同期終了の時刻T7になると、シフト用モータ73A,75Aの推力は、直前よりも大きい推力に制御される。そして、時刻T8にスリーブが変速ギヤのドグギヤと完全に噛合う状態となる。
スリーブは、図10に示すように、時刻T0に変速制御が開始されると、一定の速度で移動する。同期開始直前の時刻T1にシフト用モータ73A,75Aの推力が、直前よりも小さい推力に制御されるので、スリーブの移動速度は低下する。スリーブは、時刻T2にシンクロナイザリングSRと接触する。スリーブは、シンクロナイザリングSRと接触すると、同期が終了するまで、すなわち、制限値制御を行った場合には、時刻T4になるまで、長同期時間制御を行った場合には、時刻T7になるまで移動しない。同期が終了すると、スリーブは、変速ギヤのドグギヤと噛合うように移動し(ギヤインし)、制限値制御を行った場合には時刻T5に、長同期時間制御を行った場合には時刻T8に、変速ギヤのドグギヤと完全に噛合う位置に到達する。
スリーブと変速ギヤとの回転数差は、図11に示すように、時刻T0に変速制御が開始されても、スリーブがシンクロナイザリングSRと接触するまで、すなわち、時刻T2になるまで、変化しない。スリーブがシンクロナイザリングSRと接触すると、制限値制御を行った場合には、徐々に回転数差が少なくなり、時刻T4で回転数差がなくなる。時刻T4以降は、回転数差がない状態が維持される。
一方、長同期時間制御を行った場合には、徐々に回転数差が少なくなり、時刻T7で回転数差がなくなる。
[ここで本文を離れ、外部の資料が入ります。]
Organism: Homo sapiens

Steps (the source gives no order; links and order are inferred where one step's product is used by another):

(1)
Inputs: TGM2 + guanosine 5`-triphosphate
Outputs: nucleoside diphosphate + TGM2 {active}
Catalyst: ADRA1B
Followed by: step 2

(2)
Inputs: PLCD1
Outputs: PLCD1 {active}
Catalyst: TGM2 {active}
Followed by: step 6, step 3

(3)
Inputs: PLCD1 {active}
Outputs: PLCD1
Catalyst: IP3
Followed by: step 2, step 4, step 5

(4)
Inputs: PLCD1
Outputs: PLCD1 {active}
Catalyst: DLC1
Followed by: step 6, step 3

(5)
Inputs: PLCD1
Outputs: PLCD1 {active}
Catalyst: calcium [cytoplasm]
Followed by: step 6, step 3

(6)
Inputs: PIP2
Outputs: IP3 + DAG
Catalyst: PLCD1 {active}
Followed by: step 3

Members (4): ADRA1B, DLC1, PLCD1, TGM2

These steps make up the pathway: phospholipase c delta in phospholipid associated cell signaling
BioCarta (as imported by the Pathway Interaction Database) plcdpathway
cis-octadec-9-enoyl-coa (cpd16638) in ModelSEED biochemistry

formula C39H64N7O17P3S, charge -4, mass 0.0; SMILES CCCCCCCC/C=C\CCCCCCCC(=O)SCCNC(=O)CCNC(=O)[C@H](O)C(C)(C)COP(=O)([O-])OP(=O)([O-])OC[C@H]1O[C@@H](n2cnc3c(N)ncnc32)[C@H](O)[C@@H]1OP(=O)([O-])[O-]; InChIKey XDUHQPOXLUAVEE-BPMMELMSSA-J

Synonyms: (9Z)-octadec-9-enoyl-CoA; 18:1 cis-9; 18:1(n-9); OleCoA; oleoyl-CoA; oleoyl-CoA (cis); oloeyl-CoA (cis)

MetaCyc OLEOYL-COA

Formed in:
- ATP + CoA + Oleate <=> PPi + AMP + cis-octadec-9-enoyl-coa (rxn12282, EC 6.2.1.3)
- O2 + 2 H+ + strcoa + 2 FERROCYTOCHROME-B5 <=> 2 H2O + cis-octadec-9-enoyl-coa + 2 FERRICYTOCHROME-B5 (rxn17118, EC 1.14.19.1)
- ATP [inside] + CoA [inside] + H+ [outside] + Oleate [outside] <=> PPi [inside] + AMP [inside] + H+ [inside] + cis-octadec-9-enoyl-coa [inside] (rxn48492)
- NADPH + O2 + H+ + strcoa => 2 H2O + NADP + cis-octadec-9-enoyl-coa (rxn57875)
Consumed in:
- FAD + cis-octadec-9-enoyl-coa <=> FADH2 + trans,cis-octadec-2,9-enoyl-coa (rxn12281)
- H2O + cis-octadec-9-enoyl-coa => CoA + H+ + Oleate (rxn12329, EC 3.1.2.-, 3.1.2.2)
- 0.717 Palmitoyl-CoA + 0.06 strcoa + 0.022 Myristoyl-CoA + 0.052 cis-hexadec-7-enoyl-coa + 0.149 cis-octadec-9-enoyl-coa <=> generic acyl-coa for triacylglycerols (rxn12343)
- 0.24 Palmitoyl-CoA + 0.315 cis-hexadec-7-enoyl-coa + 0.445 cis-octadec-9-enoyl-coa <=> generic acyl-coa for wax esters (rxn12349)
- NADPH + cis-octadec-9-enoyl-coa <=> NADP + CoA + cis-octadec-9-enal (rxn12356)
- H+ + Malonyl-CoA + cis-octadec-9-enoyl-coa <=> CoA + CO2 + 3-oxo-(11Z)-eicos-11-enoyl-CoA (rxn23579, EC 2.3.1.-)
- O2 + cis-octadec-9-enoyl-coa + Donor-H2 <=> 2 H2O + Linoleoyl-CoA + Acceptor (rxn25694, EC 1.14.19.6)
- H+ + cis-octadec-9-enoyl-coa + Lipids <=> CoA + Oleoyl-groups (rxn25761)
- Glycerol-3-phosphate + cis-octadec-9-enoyl-coa <=> CoA + 1-Acyl-sn-glycerol 3-phosphate (rxn28970, EC 2.3.1.15)
- 1-Acyl-sn-glycerol 3-phosphate + cis-octadec-9-enoyl-coa <=> CoA + 1,2-(9Z-octadecenoyl)-sn-glycero-3-phosphate (rxn40622, EC 2.3.1.51)
- Ergosterol + cis-octadec-9-enoyl-coa <=> CoA + 22E-ergosta-5,7,22-trien-3beta-yl (9Z)-octadec-9-enoate (rxn40649, EC 2.3.1.26)
- Glycerone-phosphate + cis-octadec-9-enoyl-coa <=> CoA + Oleoylglycerone phosphate (rxn42021, EC 2.3.1.42)
- O2 + cis-octadec-9-enoyl-coa + Reduced flavin <=> H2O + H+ + Flavin + (9Z)-18-hydroxyoctadec-9-enoyl-CoA (rxn42031, EC 1.14.14.129)
- cis-octadec-9-enoyl-coa + 1-(9Z-octadecenoyl)-sn-glycero-3-phosphoethanolamine <=> CoA + 1,2-(9Z-octadecenoyl)-sn-glycero-3-phosphoethanolamine (rxn42501)
- 2 H2O + 2 NAD + 2 O2 + 2 CoA + cis-octadec-9-enoyl-coa => 2 NADH + 2 Acetyl-CoA + 2 H2O2 + 2 H+ + (5Z)-tetradec-5-enoyl-CoA (rxn43277)
- O2 + 2 H+ + cis-octadec-9-enoyl-coa + 2 FERROCYTOCHROME-B5 <=> 2 H2O + Linoleoyl-CoA + 2 FERRICYTOCHROME-B5 (rxn45103, EC 1.14.19.6)
- cis-octadec-9-enoyl-coa + 2-mono-C18:1 <=> CoA + 1,2-diolein (rxn45651)
- cis-octadec-9-enoyl-coa + ETF-Oxidized <=> ETF-Reduced + (2E,9Z)-octadecenoyl-CoA (rxn46242)
- O2 + 2 H+ + cis-octadec-9-enoyl-coa + 2 FERROCYTOCHROME-B5 <=> H2O + 2 FERRICYTOCHROME-B5 + 12-hydroxy-9-octadecenoyl-CoA (rxn47352)
- Lanosterol + cis-octadec-9-enoyl-coa <=> CoA + lanosta-8,24-dien-3beta-yl (9Z)-octadec-9-enoate (rxn48153)
- H+ + RH + cis-octadec-9-enoyl-coa <=> CoA + Oleoyl-groups (rxn48292)
- Cholesterol + cis-octadec-9-enoyl-coa <=> CoA + Cholesteryl oleate (rxn59936)
MNXR165167: reaction in the MetaNetX namespace

Reaction: CO2 (MNXM13) + (20,21)-dihydro-20-hydroxydigitoxigenin (MNXM819573) = H(+) (MNXM1) + 3beta,14beta-dihydroxy-5beta-pregnane-20-one-21-O-malonylhemiester (MNXM819572)
Mass and charge balanced.
Compounds:
- CO2 (MNXM13; chebi:16526), CO2, charge 0, SMILES O=C=O
- (20,21)-dihydro-20-hydroxydigitoxigenin (MNXM819573; metacycM:CPD-22599), C23H36O5, charge 0, SMILES C[C@]12CC[C@H](O)C[C@H]1CC[C@@H]1[C@@H]2CC[C@]2(C)[C@@H](C3(O)COC(=O)C3)CC[C@]12O
- H(+) (MNXM1; mnx:PROTON), H, charge 1, SMILES [H+]
- 3beta,14beta-dihydroxy-5beta-pregnane-20-one-21-O-malonylhemiester (MNXM819572; metacycM:CPD-22598), C24H35O7, charge -1, SMILES C[C@]12CC[C@H](O)C[C@H]1CC[C@@H]1[C@@H]2CC[C@]2(C)[C@@H](C(=O)COC(=O)CC(=O)[O-])CC[C@]12O

The same reaction in each source database:
- MetaCyc RXN-20957: 3beta,14beta-dihydroxy-5beta-pregnane-20-one-21-O-malonylhemiester + H+ => (20,21)-dihydro-20-hydroxydigitoxigenin + CO2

長同期時間制御を行った場合における同期中の回転数差の単位時間当たりの減少量は、制限値制御を行った場合に比して少なくなっている。すなわち、シンクロナイザリングSRに吸収されるエネルギー量が少ないことを意味しており、シンクロナイザリングSRに対する負荷が制限値制御に比して抑制されていることがわかる。なお、時刻T7以降は、回転数差がない状態が維持される。
なお、本発明は、上述の実施形態に限定されるものではなく、本発明の趣旨を逸脱しない範囲で、適宜変形して実施することが可能である。
例えば、上記実施形態では、スリーブの移動位置情報として、筒体72D,74Dのボールネジ73B,75Bに対するシフトストローク量を用いていたが、本発明はこれに限られず、例えば、シフト用モータ73A,75Aの回転量であってもよく、シフトレバーの回動量であってもよく、スリーブの軸方向の移動量であってもよく、要は、スリーブの位置を特定することができる情報であればよい。なお、これらの場合には、用いる移動位置情報を検出可能なセンサを変速機に備える必要がある。
また、上記実施形態では、入力回転数センサ91により検出された回転数と、出力回転数センサ92により検出された回転数とにより、変速ギヤの回転数と、スリーブの回転数との回転数差を特定していたが、本発明はこれに限られず、変速ギヤの回転数と、スリーブの回転数とをセンサにより直接検出するようにして、それら回転数により回転数差を特定してもよく、また、変速ギヤの回転数と、スリーブの回転数とを特定できる別の部位の回転数を用いて回転数差を特定してもよい。例えば、エンジン回転数センサにより検出されるエンジン回転数や、プロペラシャフトの回転数を用いてもよい。
また、上記実施形態では、スリーブを移動させるアクチュエータとしてモータを用いていたが、本発明はこれに限られず、油圧を用いたアクチュエータとしてもよい。